|A bifunctional sea anemone peptide with Kunitz type protease and potassium channel inhibiting properties|Peigneur, S.; Billen, B.; Derua, R.; Waelkens, E.; Debaveye, S.; Béress, L.; Tytgat, J. (2011). A bifunctional sea anemone peptide with Kunitz type protease and potassium channel inhibiting properties. Biochem. Pharmacol. 82(1): 81-90. https://hdl.handle.net/10.1016/j.bcp.2011.03.023
In: Biochemical Pharmacology. Pergamon Press: London; New York. ISSN 0006-2952; e-ISSN 1873-2968
Anthopleura elegantissima (Brandt, 1835) [WoRMS]
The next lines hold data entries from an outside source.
# Gap junction

Organism: Mus musculus
Source: miEAA, KEGG mature

microRNAs (128):
mmu-let-7b-5p mmu-miR-105 mmu-miR-1192 mmu-miR-1195 mmu-miR-1199-5p mmu-miR-124-3p mmu-miR-126a-5p mmu-miR-129-5p mmu-miR-133a-3p mmu-miR-136-5p mmu-miR-142a-3p mmu-miR-143-3p mmu-miR-145a-5p mmu-miR-149-5p mmu-miR-150-5p mmu-miR-155-5p mmu-miR-15a-5p mmu-miR-17-5p mmu-miR-181a-5p mmu-miR-182-5p mmu-miR-185-5p mmu-miR-187-3p mmu-miR-1896 mmu-miR-1898 mmu-miR-190a-5p
mmu-miR-1927 mmu-miR-1954 mmu-miR-19b-3p mmu-miR-1a-3p mmu-miR-1b-5p mmu-miR-203-3p mmu-miR-206-3p mmu-miR-207 mmu-miR-219a-5p mmu-miR-222-3p mmu-miR-223-3p mmu-miR-24-3p mmu-miR-26a-5p mmu-miR-291a-3p mmu-miR-294-3p mmu-miR-295-3p mmu-miR-297a-5p mmu-miR-297b-3p mmu-miR-297b-5p mmu-miR-297c-5p mmu-miR-298-5p mmu-miR-29a-3p mmu-miR-29b-1-5p mmu-miR-301b-3p mmu-miR-302a-3p
mmu-miR-302b-3p mmu-miR-302d-3p mmu-miR-3064-5p mmu-miR-3085-3p mmu-miR-3086-3p mmu-miR-3088-3p mmu-miR-3089-5p mmu-miR-3097-3p mmu-miR-3098-3p mmu-miR-30a-5p mmu-miR-30c-5p mmu-miR-30e-5p mmu-miR-31-5p mmu-miR-3110-5p mmu-miR-324-3p mmu-miR-329-3p mmu-miR-335-3p mmu-miR-340-5p mmu-miR-346-5p mmu-miR-3473a mmu-miR-34b-5p mmu-miR-3572-3p mmu-miR-362-3p mmu-miR-362-5p mmu-miR-378a-3p
mmu-miR-3960 mmu-miR-3971 mmu-miR-425-5p mmu-miR-433-3p mmu-miR-451a mmu-miR-466a-3p mmu-miR-466b-3p mmu-miR-466c-3p mmu-miR-466d-3p mmu-miR-466d-5p mmu-miR-466e-3p mmu-miR-466f-3p mmu-miR-466i-3p mmu-miR-466i-5p mmu-miR-466k mmu-miR-466l-5p mmu-miR-466m-3p mmu-miR-466n-3p mmu-miR-466o-3p mmu-miR-466p-3p mmu-miR-466q mmu-miR-467f mmu-miR-467g mmu-miR-495-3p mmu-miR-5101
mmu-miR-511-5p mmu-miR-5125 mmu-miR-5127 mmu-miR-541-5p mmu-miR-665-3p mmu-miR-669a-3-3p mmu-miR-669a-3p mmu-miR-669f-3p mmu-miR-669g mmu-miR-669m-3p mmu-miR-669o-3p mmu-miR-683 mmu-miR-692 mmu-miR-694 mmu-miR-709 mmu-miR-717 mmu-miR-741-3p mmu-miR-743a-3p mmu-miR-743b-3p mmu-miR-758-3p mmu-miR-7a-1-3p mmu-miR-7a-2-3p mmu-miR-7b-5p mmu-miR-876-5p mmu-miR-882
mmu-miR-883a-3p mmu-miR-883b-3p mmu-miR-9-5p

Anthopleura elegantissima; KV channel inhibitor; Sea anemone toxin; Protease inhibitor
|Auteurs|| || Top |
- Peigneur, S.
- Billen, B.
- Derua, R.
- Waelkens, E.
- Debaveye, S.
- Béress, L.
- Tytgat, J.
Sea anemone venom is a known source of interesting bioactive compounds, including peptide toxins which are invaluable tools for studying structure and function of voltage-gated potassium channels. APEKTx1 is a novel peptide isolated from the sea anemone Anthopleura elegantissima, containing 63 amino acids cross-linked by 3 disulfide bridges. Sequence alignment reveals that APEKTx1 is a new member of the type 2 sea anemone peptides targeting voltage-gated potassium channels (KVs), which also include the kalicludines from Anemonia sulcata. Similar to the kalicludines, APEKTx1 shares structural homology with both the basic pancreatic trypsin inhibitor (BPTI), a very potent Kunitz-type protease inhibitor, and dendrotoxins which are powerful blockers of voltage-gated potassium channels. In this study, APEKTx1 has been subjected to a screening on a wide range of 23 ion channels expressed in Xenopus laevis oocytes: 13 cloned voltage-gated potassium channels (KV1.1–KV1.6, KV1.1 triple mutant, KV2.1, KV3.1, KV4.2, KV4.3, hERG, the insect channel Shaker IR), 2 cloned hyperpolarization-activated cyclic nucleotide-sensitive cation non-selective channels (HCN1 and HCN2) and 8 cloned voltage-gated sodium channels (NaV1.2–NaV1.8 and the insect channel DmNaV1). Our data show that APEKTx1 selectively blocks KV1.1 channels in a very potent manner with an IC50 value of 0.9 nM. Furthermore, we compared the trypsin inhibitory activity of this toxin with BPTI. APEKTx1 inhibits trypsin with a dissociation constant of 124 nM. In conclusion, this study demonstrates that APEKTx1 has the unique feature to combine the dual functionality of a potent and selective blocker of KV1.1 channels with that of a competitive inhibitor of trypsin.